Every parent of a child who suffers from a life threatening disease such as Congenital Heart Defect (CHD) has pain – but a story of pure courage to tell. As a Foundation where with Heart Disorders, children from lesser privileged families have no means for surgery to survive. We strive to create awareness of the disease and the journey parents and children face while overcoming CHD.
She has written a book called ‘LAMBY: A mother’s journey through a twisted Medical system to save her son” which is available on Amazon.com. which explores the struggle she has faced.
Nikki has a BSN degree from Georgetown School of Nursing and a Master’s Degree in Nursing from NYU. She continues to offer advice for friends and family who have battled with the sometimes confusing medical system. Currently, the family of six
live in Stonington, CT.
Dylan was born full term on December 9, 2005. From the moment he came into the world, things just didn’t seem as “perfect” as with my first child. It took a bit for him to receive a high APGAR score. Then the coughing started…a barking cough that, to me, was not normal for a newborn. Then there was the difficulty feeding and choking…all before we left the hospital. But the staff kept telling me he was just clearing mucus. SO we go home and start a journey I never imagined.
The short version is this: Dylan struggled with eating, breathing, crying, and vomiting multiple times a day for months. At least once a week, we were seeing a doctor and often they said nothing was wrong; “You just have a fussy baby”. I was kicked out of the ER twice. He was misdiagnosed three times. They once told me it was reflux. By two months old, Dylan was on reflux medication, a prescription formula which also had to be thickened to reduce the amount of choking that occurred with feedings. Every night he slept on my chest because otherwise he
would vomit and choke and stop breathing. I knew from my medical background that this wasn’t just reflux. So I went to new doctors and got other opinions, none of which satisfied me or relieved his symptoms.
At three months old, a GI specialist doing an upper endoscopy, caused my child to desaturate. It took stopping the procedure and 2 shots of epinephrine to get him back. Little did I know this would be the beginning of another set of issues… we spent the next ten days in and out of the ER and doctors office. I had an extremely hostile 3 month old who wouldn’t stop crying, didn’t eat, just basically laid there.
His breathing was awful…and no respiratory meds were working. Years later, I found out he had a stroke, caused by the negligence of the physician.
At five months, after switching hospitals and providers, we finally received a diagnosis of a Vascular Ring (double aortic Arch). He went to surgery 10 days later and the ring was divided. But the OR nurse pulled me aside and said, “please watch his breathing. His trachea was pretty crushed and didn’t recover like we had hoped once the ring was released”. And so we monitored him…for 3.5 years with repeated pneumonias, doctor appts, specialists, bronchoscopies and lung lavages. Antibiotics and steroids were his normal medications. It got to a point where he had aspirated so much in 4 years, his lungs had started to form scar tissue.Something needed to be done! I researched and interviewed 4 different surgeons.Everyone had a different suggestion, including trachea reconstruction;…we were not doing that unless totally necessary!

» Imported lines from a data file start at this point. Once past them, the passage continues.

# Glyoxylate and dicarboxylate metabolism - Lentisphaerae bacterium WC36
KEGG pathway lbac00630
Organism: Lentisphaerae bacterium WC36 (Prokaryotes > Bacteria > Lentisphaerota > unclassified Lentisphaerota)
Only part of this genome's gene assignments is listed here.
Class: Metabolism > Carbohydrate metabolism

Reactions:
  L-Glutamine + 2-Oxoglutarate => L-Glutamate. 2 L-Glutamate + 2 Oxidized ferredoxin <=> L-Glutamine + 2-Oxoglutarate + 2 Reduced ferredoxin + 2 H+ (R00021, EC 1.4.7.1). Catalysed by glutamate synthase (ferredoxin): gltB (LJT99_09505).
  4-Hydroxy-2-oxoglutarate <=> Pyruvate + Glyoxylate (R00470, EC 4.1.3.42). Catalysed by 2-dehydro-3-deoxyphosphogluconate aldolase / (4S)-4-hydroxy-2-oxoglutarate aldolase: eda (LJT99_05750).
  N-Formylderivatives => Formate. 10-Formyltetrahydrofolate + H2O <=> Formate + Tetrahydrofolate (R00944, EC 3.5.1.10). Catalysed by formyltetrahydrofolate deformylase: purU (LJT99_12320).
1-deoxy-D-xylulose 5-phosphate biosynthesis in Prauserella muralis

Class: Metabolic intermediate biosynthesis. Proteins placed by automatic annotation (unreviewed entries).

Sub-pathway: 1-deoxy-D-xylulose 5-phosphate from D-glyceraldehyde 3-phosphate and pyruvate
Step 1 of 1: 1-deoxy-D-xylulose-5-phosphate synthase (EC 2.2.1.7). Genes: dxs (BAY60_17720, A0A2V4B1L5)
  D-glyceraldehyde 3-phosphate + pyruvate + H(+) = 1-deoxy-D-xylulose 5-phosphate + CO2 [RHEA:12605]
1-deoxy-D-xylulose 5-phosphate biosynthesis in Fuerstiella marisgermanici

Class: Metabolic intermediate biosynthesis. Proteins placed by automatic annotation (unreviewed entries).

Sub-pathway: 1-deoxy-D-xylulose 5-phosphate from D-glyceraldehyde 3-phosphate and pyruvate
Step 1 of 1: 1-deoxy-D-xylulose-5-phosphate synthase (EC 2.2.1.7). Genes: dxs (Fuma_05092, A0A1P8WMZ3)
  D-glyceraldehyde 3-phosphate + pyruvate + H(+) = 1-deoxy-D-xylulose 5-phosphate + CO2 [RHEA:12605]
1-deoxy-D-xylulose 5-phosphate biosynthesis in Bifidobacterium avesanii

Class: Metabolic intermediate biosynthesis. Proteins placed by automatic annotation (unreviewed entries).

Other members. Genes: GFD22_02505 (A0A7K3TFJ9), GFD22_02705 (A0A7K3TFT0)
1-deoxy-D-xylulose 5-phosphate biosynthesis in Shimia marina

Class: Metabolic intermediate biosynthesis. Proteins placed by automatic annotation (unreviewed entries).

Sub-pathway: 1-deoxy-D-xylulose 5-phosphate from D-glyceraldehyde 3-phosphate and pyruvate
Step 1 of 1: 1-deoxy-D-xylulose-5-phosphate synthase (EC 2.2.1.7). Genes: dxs (SHM7688_00740, A0A0P1EMP7)
  D-glyceraldehyde 3-phosphate + pyruvate + H(+) = 1-deoxy-D-xylulose 5-phosphate + CO2 [RHEA:12605]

I found a doctor at Texas Children’s Hospital, who had actually devised a surgical technique to correct what the problem was with such heart disorders, children like Dylan could benefit from.
Dylan had mirror image branching; he had extra vessels and they were still choking him and crushing his esophagus. This surgery called “Translocation of the Descending Aorta” relieved the pressure on the trachea and esophagus. The esophagus (because it is a muscle) bounced back/open to normal. The trachea,though, was crushed 80% in 3 spots and because the cartilage rings had been damaged by the exterior pressure from the extra vessels, it caused the airway to be “floppy”; otherwise known as Trachealmalacia. The surgery was a success and we
saw mass improvements with eating and lack of illness. He has been monitored by every specialty, every year since.
At the age of ten, I started noticing he was having a problem breathing again and the barking cough was back.
We pursued a thorough pulmonary work up which showed that the lung damage was not the cause of his current breathing issue. What it did reveal was a complete collapse of the trachea upon inhalation and coughing. A cardiac MRI showed there was still vessel compression on the trachea as well. We consulted with the cardiothoracic surgery team at Boston Children’s who decided on holding off on moving anymore vessels but that a tracheopexy would be a valuable option. This requires the surgeon to move the esophagus out of the way and pin the posterior portion of the trachea to the spine to hold it open and create better airflow. Dylan underwent this surgery in the spring of 2018. He required 2 dilations of the esophagus because of narrowing and scar tissue pushing on it but the trachea improved to only a 20-30% collapse, which for Dylan was life changing.
It took 6 different hospitals, close to 100 doctor appointments, 26 procedures requiring anesthesia, and 3 major surgeries, including cardiopulmonary by-pass, to get us to where we are today…
At the moment we are grateful that he is doing very well.